Given the spot rates for a zero coupon security maturing at time 1 and a zero coupon security maturing at time 2, (where time 1 < time 2), it is possible through bootstrapping, to calculate the forward rate for the period between time 1 and time 2.
Similarly, given the spot volatilities for the period from $t_0$ to $t_1$ ($σ_{t_0,t_1}$) and from $t_0$ to $t_2$ ($σ_{t_0,t_2}$) respectively, it is possible to infer the expected volatility between $t_1$ and $t_2$ ($σ_{ t_1,t_2}$). This is the forward implied volatility (also known as the forward-forward volatility) for the period [$t_1$, $t_2$].

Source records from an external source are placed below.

The compound results in decreased phosphorylation of protein:
- Akt1 (PMID 33395283)

The compound results in decreased methylation of 5' UTR:
- Ampd3 (PMID 28392331)

The compound affects the methylation of exon:
- Carns1 (PMID 28392331)

The compound results in increased acetylation of protein:
- Ctnnb1 (PMID 27923775)

The compound binds to protein:
- Esr1 (PMID 19913605)

The compound results in increased phosphorylation of protein:
- H2ax (PMID 36756972)

The compound results in increased methylation of gene:
- Zfyve21 (PMID 28392331)

Interactions in context:
- [diethyl phthalate co-treated with Diethylhexyl Phthalate co-treated with diisononyl phthalate co-treated with Dibutyl Phthalate co-treated with diisobutyl phthalate co-treated with the compound] affects the expression of A mRNA (PMID 39150890)
- [diethyl phthalate co-treated with Diethylhexyl Phthalate co-treated with diisononyl phthalate co-treated with Dibutyl Phthalate co-treated with diisobutyl phthalate co-treated with the compound] affects the expression of ABCA1 mRNA (PMID 39150890)
- [diethyl phthalate co-treated with Diethylhexyl Phthalate co-treated with diisononyl phthalate co-treated with Dibutyl Phthalate co-treated with diisobutyl phthalate co-treated with the compound] affects the expression of ABCG1 mRNA (PMID 39150890)
- [bisphenol A co-treated with Diethylhexyl Phthalate co-treated with Dibutyl Phthalate co-treated with the compound co-treated with diethyl phthalate co-treated with di-n-octyl phthalate co-treated with diisodecyl phthalate co-treated with diisononyl phthalate] results in increased expression of ABCG5 mRNA (PMID 35739755)
- [diethyl phthalate co-treated with Diethylhexyl Phthalate co-treated with diisononyl phthalate co-treated with Dibutyl Phthalate co-treated with diisobutyl phthalate co-treated with the compound] affects the expression of ACAA2 mRNA (PMID 39150890)
- [1-Methyl-3-isobutylxanthine co-treated with the compound co-treated with INS protein] results in increased expression of ACACA protein (PMID 26820058)
- [bisphenol A co-treated with Diethylhexyl Phthalate co-treated with Dibutyl Phthalate co-treated with the compound co-treated with diethyl phthalate co-treated with di-n-octyl phthalate co-treated with diisodecyl phthalate co-treated with diisononyl phthalate] results in increased expression of ACACA mRNA (PMID 35739755)
- [the compound co-treated with Dietary Fats] results in increased expression of ACACA mRNA (PMID 32905190)
- [bisphenol A co-treated with Diethylhexyl Phthalate co-treated with Dibutyl Phthalate co-treated with the compound co-treated with diethyl phthalate co-treated with di-n-octyl phthalate co-treated with diisodecyl phthalate co-treated with diisononyl phthalate] results in increased expression of ACLY mRNA (PMID 35739755)
- [Dibutyl Phthalate co-treated with Diethylhexyl Phthalate co-treated with the compound] results in decreased expression of ACOT2 protein (PMID 38995844)
- [bisphenol A co-treated with Diethylhexyl Phthalate co-treated with Dibutyl Phthalate co-treated with the compound co-treated with diethyl phthalate co-treated with di-n-octyl phthalate co-treated with diisodecyl phthalate co-treated with diisononyl phthalate] results in decreased expression of ACOX1 mRNA (PMID 35739755)
- [diethyl phthalate co-treated with Diethylhexyl Phthalate co-treated with diisononyl phthalate co-treated with Dibutyl Phthalate co-treated with diisobutyl phthalate co-treated with the compound] affects the expression of ACSBG1 mRNA (PMID 39150890)
- [diethyl phthalate co-treated with Diethylhexyl Phthalate co-treated with diisononyl phthalate co-treated with Dibutyl Phthalate co-treated with diisobutyl phthalate co-treated with the compound] affects the expression of ACSF2 mRNA (PMID 39150890)
- [diethyl phthalate co-treated with Diethylhexyl Phthalate co-treated with diisononyl phthalate co-treated with Dibutyl Phthalate co-treated with diisobutyl phthalate co-treated with the compound] affects the expression of ACSS1 mRNA (PMID 39150890)
- [bisphenol A co-treated with Diethylhexyl Phthalate co-treated with Dibutyl Phthalate co-treated with the compound co-treated with diethyl phthalate co-treated with di-n-octyl phthalate co-treated with diisodecyl phthalate co-treated with diisononyl phthalate] results in increased expression of ACTA2 mRNA (PMID 35739755)
- [bisphenol A co-treated with Diethylhexyl Phthalate co-treated with Dibutyl Phthalate co-treated with the compound co-treated with diethyl phthalate co-treated with di-n-octyl phthalate co-treated with diisodecyl phthalate co-treated with diisononyl phthalate] results in increased expression of ACTA2 protein (PMID 35739755)
- [diethyl phthalate co-treated with Diethylhexyl Phthalate co-treated with Dibutyl Phthalate co-treated with diisononyl phthalate co-treated with diisobutyl phthalate co-treated with the compound] affects the reaction [CGA protein results in increased expression of ADAMTS1 mRNA] (PMID 33316053)
- [diethyl phthalate co-treated with Diethylhexyl Phthalate co-treated with Dibutyl Phthalate co-treated with diisononyl phthalate co-treated with diisobutyl phthalate co-treated with the compound] inhibits the reaction [CGA protein results in increased expression of ADAMTS1 mRNA] (PMID 33316053)
- [diethyl phthalate co-treated with Diethylhexyl Phthalate co-treated with diisononyl phthalate co-treated with Dibutyl Phthalate co-treated with diisobutyl phthalate co-treated with the compound] affects the expression of ADAMTS2 mRNA (PMID 39150890)
- [Diethylhexyl Phthalate co-treated with Dibutyl Phthalate co-treated with the compound co-treated with 4-nonylphenol co-treated with 4-tert-octylphenol] results in increased expression of ADAR mRNA (PMID 28611354)
- [diethyl phthalate co-treated with Diethylhexyl Phthalate co-treated with diisononyl phthalate co-treated with Dibutyl Phthalate co-treated with diisobutyl phthalate co-treated with the compound] affects the expression of ADGRL1 mRNA (PMID 39150890)
- [1-Methyl-3-isobutylxanthine co-treated with the compound co-treated with INS protein] results in increased expression of ADIPOQ mRNA (PMID 26820058)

In ‘Dynamic Hedging’ Nicholas Nassim Taleb, assuming equal time intervals, presents a formula for computing the annualized forward implied volatility for the period between [$t_0, t_2$], , as follows:
$\sigma^2_{t_0,t_2}=\sigma^2_{t_0,t_1}+\sigma^2_{t_1,t_2}$
If the implied volatility were the volatility of independent log returns the use of the additive property of variance would be clear. Suppose, on the contrary, that the implied volatility were the volatility of the price of a share. How can you justify the additive form?